[Records from a collection]
+-------+
Organism: Acinetobacter defluvii. Proteins placed by automatic annotation (unreviewed entries).

Member: glycine hydroxymethyltransferase (EC 2.1.2.1). Genes: glyA (DJ533_13355, A0A2S2FGP0)
  (6R)-5,10-methylene-5,6,7,8-tetrahydrofolate + glycine + H2O = (6S)-5,6,7,8-tetrahydrofolate + L-serine [RHEA:15481]
Member: methylenetetrahydrofolate reductase (NADH) (EC 1.5.1.54); methylenetetrahydrofolate reductase [NAD(P)H] (EC 1.5.1.20). Genes: metF (DJ533_12915, A0A2S2FES9)
  (6S)-5-methyl-5,6,7,8-tetrahydrofolate + NAD(+) = (6R)-5,10-methylene-5,6,7,8-tetrahydrofolate + NADH + H(+) [RHEA:19821]
Member: methylenetetrahydrofolate dehydrogenase (NADP(+)) (EC 1.5.1.5); methenyltetrahydrofolate cyclohydrolase (EC 3.5.4.9). Genes: folD (DJ533_14135, A0A2S2FF84)
  (6R)-5,10-methylene-5,6,7,8-tetrahydrofolate + NADP(+) = (6R)-5,10-methenyltetrahydrofolate + NADPH [RHEA:22812]
  (6R)-5,10-methenyltetrahydrofolate + H2O = (6R)-10-formyltetrahydrofolate + H(+) [RHEA:23700]

Pathway: tetrahydrofolate interconversion (one-carbon metabolism) in Acinetobacter defluvii.
Tetrahydrofolate interconversion in Nocardioides kongjuensis

Class: One-carbon metabolism. Proteins placed by automatic annotation (unreviewed entries).

Member: glycine hydroxymethyltransferase (EC 2.1.2.1). Genes: glyA (BJ958_000666, A0A852RJT6), glyA (BJ958_001026, A0A852RKT9)
  (6R)-5,10-methylene-5,6,7,8-tetrahydrofolate + glycine + H2O = (6S)-5,6,7,8-tetrahydrofolate + L-serine [RHEA:15481]
Member: methylenetetrahydrofolate reductase (NADH) (EC 1.5.1.54); methylenetetrahydrofolate reductase [NAD(P)H] (EC 1.5.1.20). Genes: BJ958_001799 (A0A852R604), BJ958_000782 (A0A852RIT6)
  (6S)-5-methyl-5,6,7,8-tetrahydrofolate + NAD(+) = (6R)-5,10-methylene-5,6,7,8-tetrahydrofolate + NADH + H(+) [RHEA:19821]
Member: methylenetetrahydrofolate dehydrogenase (NADP(+)) (EC 1.5.1.5); methenyltetrahydrofolate cyclohydrolase (EC 3.5.4.9). Genes: folD (BJ958_005171, A0A852RRT2)
  (6R)-5,10-methylene-5,6,7,8-tetrahydrofolate + NADP(+) = (6R)-5,10-methenyltetrahydrofolate + NADPH [RHEA:22812]
  (6R)-5,10-methenyltetrahydrofolate + H2O = (6R)-10-formyltetrahydrofolate + H(+) [RHEA:23700]
Member: methenyltetrahydrofolate cyclohydrolase (EC 3.5.4.9); methylenetetrahydrofolate dehydrogenase (NADP(+)) (EC 1.5.1.5). Genes: folD (BJ958_000409, A0A852R267)
  (6R)-5,10-methenyltetrahydrofolate + H2O = (6R)-10-formyltetrahydrofolate + H(+) [RHEA:23700]
  (6R)-5,10-methylene-5,6,7,8-tetrahydrofolate + NADP(+) = (6R)-5,10-methenyltetrahydrofolate + NADPH [RHEA:22812]
Other members. Genes: BJ958_000672 (A0A852RIG8)
Organism: Faunimonas pinastri. Proteins placed by automatic annotation (unreviewed entries).

Member: glycine hydroxymethyltransferase (EC 2.1.2.1); D-alanine 2-hydroxymethyltransferase (EC 2.1.2.7). Genes: glyA (SAMN05216548_102121, A0A1H9CDS4)
  (6R)-5,10-methylene-5,6,7,8-tetrahydrofolate + glycine + H2O = (6S)-5,6,7,8-tetrahydrofolate + L-serine [RHEA:15481]
  (6R)-5,10-methylene-5,6,7,8-tetrahydrofolate + D-alanine + H2O = 2-methylserine + (6S)-5,6,7,8-tetrahydrofolate [RHEA:10064]
Member: methylenetetrahydrofolate reductase (NADH) (EC 1.5.1.54); methylenetetrahydrofolate reductase [NAD(P)H] (EC 1.5.1.20). Genes: SAMN05216548_104213 (A0A1H9FUB8)
  (6S)-5-methyl-5,6,7,8-tetrahydrofolate + NAD(+) = (6R)-5,10-methylene-5,6,7,8-tetrahydrofolate + NADH + H(+) [RHEA:19821]
Member: formate--tetrahydrofolate ligase (EC 6.3.4.3). Genes: fhs (SAMN05216548_101633, A0A1H9B749)
  (6S)-5,6,7,8-tetrahydrofolate + formate + ATP = (6R)-10-formyltetrahydrofolate + ADP + phosphate [RHEA:20221]
Member: methenyltetrahydrofolate cyclohydrolase (EC 3.5.4.9); methylenetetrahydrofolate dehydrogenase (NADP(+)) (EC 1.5.1.5). Genes: folD (SAMN05216548_110136, A0A1H9KZC7)
  (6R)-5,10-methenyltetrahydrofolate + H2O = (6R)-10-formyltetrahydrofolate + H(+) [RHEA:23700]
  (6R)-5,10-methylene-5,6,7,8-tetrahydrofolate + NADP(+) = (6R)-5,10-methenyltetrahydrofolate + NADPH [RHEA:22812]

Pathway: tetrahydrofolate interconversion (one-carbon metabolism) in Faunimonas pinastri.
Tetrahydrofolate interconversion in Mandrillus leucophaeus

Class: One-carbon metabolism. Proteins placed by automatic annotation (unreviewed entries).

Member: glycine hydroxymethyltransferase (EC 2.1.2.1). Genes: ENSMLEG00000031792.1 (A0A2K5YIH3), ENSMLEG00000037147.1 (A0A2K5ZDM9), ENSMLEG00000043997.1 (A0A2K6AIR2)
  (6R)-5,10-methylene-5,6,7,8-tetrahydrofolate + glycine + H2O = (6S)-5,6,7,8-tetrahydrofolate + L-serine [RHEA:15481]
Member: methylenetetrahydrofolate reductase (NADPH) (EC 1.5.1.53); methylenetetrahydrofolate reductase [NAD(P)H] (EC 1.5.1.20). Genes: ENSMLEG00000028312.1 (A0A2K5XYC2)
  (6S)-5-methyl-5,6,7,8-tetrahydrofolate + NADP(+) = (6R)-5,10-methylene-5,6,7,8-tetrahydrofolate + NADPH + H(+) [RHEA:19817]
Member: methenyltetrahydrofolate cyclohydrolase (EC 3.5.4.9); formate--tetrahydrofolate ligase (EC 6.3.4.3). Genes: ENSMLEG00000028622.1 (A0A2K5XZU3)
  (6R)-5,10-methenyltetrahydrofolate + H2O = (6R)-10-formyltetrahydrofolate + H(+) [RHEA:23700]
  (6S)-5,6,7,8-tetrahydrofolate + formate + ATP = (6R)-10-formyltetrahydrofolate + ADP + phosphate [RHEA:20221]
Other members. Genes: ENSMLEG00000013326.1 (A0A2K5XIN8), ENSMLEG00000022231.1 (A0A2K5XNR0)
+-------+
_YOUR INSTRUCTIONS_. Your output should match the records above word for word.

_EXERCISE RESULT_.
Organism: Acinetobacter defluvii. Proteins placed by automatic annotation (unreviewed entries).

Member: glycine hydroxymethyltransferase (EC 2.1.2.1). Genes: glyA (DJ533_13355, A0A2S2FGP0)
  (6R)-5,10-methylene-5,6,7,8-tetrahydrofolate + glycine + H2O = (6S)-5,6,7,8-tetrahydrofolate + L-serine [RHEA:15481]
Member: methylenetetrahydrofolate reductase (NADH) (EC 1.5.1.54); methylenetetrahydrofolate reductase [NAD(P)H] (EC 1.5.1.20). Genes: metF (DJ533_12915, A0A2S2FES9)
  (6S)-5-methyl-5,6,7,8-tetrahydrofolate + NAD(+) = (6R)-5,10-methylene-5,6,7,8-tetrahydrofolate + NADH + H(+) [RHEA:19821]
Member: methylenetetrahydrofolate dehydrogenase (NADP(+)) (EC 1.5.1.5); methenyltetrahydrofolate cyclohydrolase (EC 3.5.4.9). Genes: folD (DJ533_14135, A0A2S2FF84)
  (6R)-5,10-methylene-5,6,7,8-tetrahydrofolate + NADP(+) = (6R)-5,10-methenyltetrahydrofolate + NADPH [RHEA:22812]
  (6R)-5,10-methenyltetrahydrofolate + H2O = (6R)-10-formyltetrahydrofolate + H(+) [RHEA:23700]

Pathway: tetrahydrofolate interconversion (one-carbon metabolism) in Acinetobacter defluvii.
Tetrahydrofolate interconversion in Nocardioides kongjuensis

Class: One-carbon metabolism. Proteins placed by automatic annotation (unreviewed entries).

Member: glycine hydroxymethyltransferase (EC 2.1.2.1). Genes: glyA (BJ958_000666, A0A852RJT6), glyA (BJ958_001026, A0A852RKT9)
  (6R)-5,10-methylene-5,6,7,8-tetrahydrofolate + glycine + H2O = (6S)-5,6,7,8-tetrahydrofolate + L-serine [RHEA:15481]
Member: methylenetetrahydrofolate reductase (NADH) (EC 1.5.1.54); methylenetetrahydrofolate reductase [NAD(P)H] (EC 1.5.1.20). Genes: BJ958_001799 (A0A852R604), BJ958_000782 (A0A852RIT6)
  (6S)-5-methyl-5,6,7,8-tetrahydrofolate + NAD(+) = (6R)-5,10-methylene-5,6,7,8-tetrahydrofolate + NADH + H(+) [RHEA:19821]
Member: methylenetetrahydrofolate dehydrogenase (NADP(+)) (EC 1.5.1.5); methenyltetrahydrofolate cyclohydrolase (EC 3.5.4.9). Genes: folD (BJ958_005171, A0A852RRT2)
  (6R)-5,10-methylene-5,6,7,8-tetrahydrofolate + NADP(+) = (6R)-5,10-methenyltetrahydrofolate + NADPH [RHEA:22812]
  (6R)-5,10-methenyltetrahydrofolate + H2O = (6R)-10-formyltetrahydrofolate + H(+) [RHEA:23700]
Member: methenyltetrahydrofolate cyclohydrolase (EC 3.5.4.9); methylenetetrahydrofolate dehydrogenase (NADP(+)) (EC 1.5.1.5). Genes: folD (BJ958_000409, A0A852R267)
  (6R)-5,10-methenyltetrahydrofolate + H2O = (6R)-10-formyltetrahydrofolate + H(+) [RHEA:23700]
  (6R)-5,10-methylene-5,6,7,8-tetrahydrofolate + NADP(+) = (6R)-5,10-methenyltetrahydrofolate + NADPH [RHEA:22812]
Other members. Genes: BJ958_000672 (A0A852RIG8)
Organism: Faunimonas pinastri. Proteins placed by automatic annotation (unreviewed entries).

Member: glycine hydroxymethyltransferase (EC 2.1.2.1); D-alanine 2-hydroxymethyltransferase (EC 2.1.2.7). Genes: glyA (SAMN05216548_102121, A0A1H9CDS4)
  (6R)-5,10-methylene-5,6,7,8-tetrahydrofolate + glycine + H2O = (6S)-5,6,7,8-tetrahydrofolate + L-serine [RHEA:15481]
  (6R)-5,10-methylene-5,6,7,8-tetrahydrofolate + D-alanine + H2O = 2-methylserine + (6S)-5,6,7,8-tetrahydrofolate [RHEA:10064]
Member: methylenetetrahydrofolate reductase (NADH) (EC 1.5.1.54); methylenetetrahydrofolate reductase [NAD(P)H] (EC 1.5.1.20). Genes: SAMN05216548_104213 (A0A1H9FUB8)
  (6S)-5-methyl-5,6,7,8-tetrahydrofolate + NAD(+) = (6R)-5,10-methylene-5,6,7,8-tetrahydrofolate + NADH + H(+) [RHEA:19821]
Member: formate--tetrahydrofolate ligase (EC 6.3.4.3). Genes: fhs (SAMN05216548_101633, A0A1H9B749)
  (6S)-5,6,7,8-tetrahydrofolate + formate + ATP = (6R)-10-formyltetrahydrofolate + ADP + phosphate [RHEA:20221]
Member: methenyltetrahydrofolate cyclohydrolase (EC 3.5.4.9); methylenetetrahydrofolate dehydrogenase (NADP(+)) (EC 1.5.1.5). Genes: folD (SAMN05216548_110136, A0A1H9KZC7)
  (6R)-5,10-methenyltetrahydrofolate + H2O = (6R)-10-formyltetrahydrofolate + H(+) [RHEA:23700]
  (6R)-5,10-methylene-5,6,7,8-tetrahydrofolate + NADP(+) = (6R)-5,10-methenyltetrahydrofolate + NADPH [RHEA:22812]

Pathway: tetrahydrofolate interconversion (one-carbon metabolism) in Faunimonas pinastri.
Tetrahydrofolate interconversion in Mandrillus leucophaeus

Class: One-carbon metabolism. Proteins placed by automatic annotation (unreviewed entries).

Member: glycine hydroxymethyltransferase (EC 2.1.2.1). Genes: ENSMLEG00000031792.1 (A0A2K5YIH3), ENSMLEG00000037147.1 (A0A2K5ZDM9), ENSMLEG00000043997.1 (A0A2K6AIR2)
  (6R)-5,10-methylene-5,6,7,8-tetrahydrofolate + glycine + H2O = (6S)-5,6,7,8-tetrahydrofolate + L-serine [RHEA:15481]
Member: methylenetetrahydrofolate reductase (NADPH) (EC 1.5.1.53); methylenetetrahydrofolate reductase [NAD(P)H] (EC 1.5.1.20). Genes: ENSMLEG00000028312.1 (A0A2K5XYC2)
  (6S)-5-methyl-5,6,7,8-tetrahydrofolate + NADP(+) = (6R)-5,10-methylene-5,6,7,8-tetrahydrofolate + NADPH + H(+) [RHEA:19817]
Member: methenyltetrahydrofolate cyclohydrolase (EC 3.5.4.9); formate--tetrahydrofolate ligase (EC 6.3.4.3). Genes: ENSMLEG00000028622.1 (A0A2K5XZU3)
  (6R)-5,10-methenyltetrahydrofolate + H2O = (6R)-10-formyltetrahydrofolate + H(+) [RHEA:23700]
  (6S)-5,6,7,8-tetrahydrofolate + formate + ATP = (6R)-10-formyltetrahydrofolate + ADP + phosphate [RHEA:20221]
Other members. Genes: ENSMLEG00000013326.1 (A0A2K5XIN8), ENSMLEG00000022231.1 (A0A2K5XNR0)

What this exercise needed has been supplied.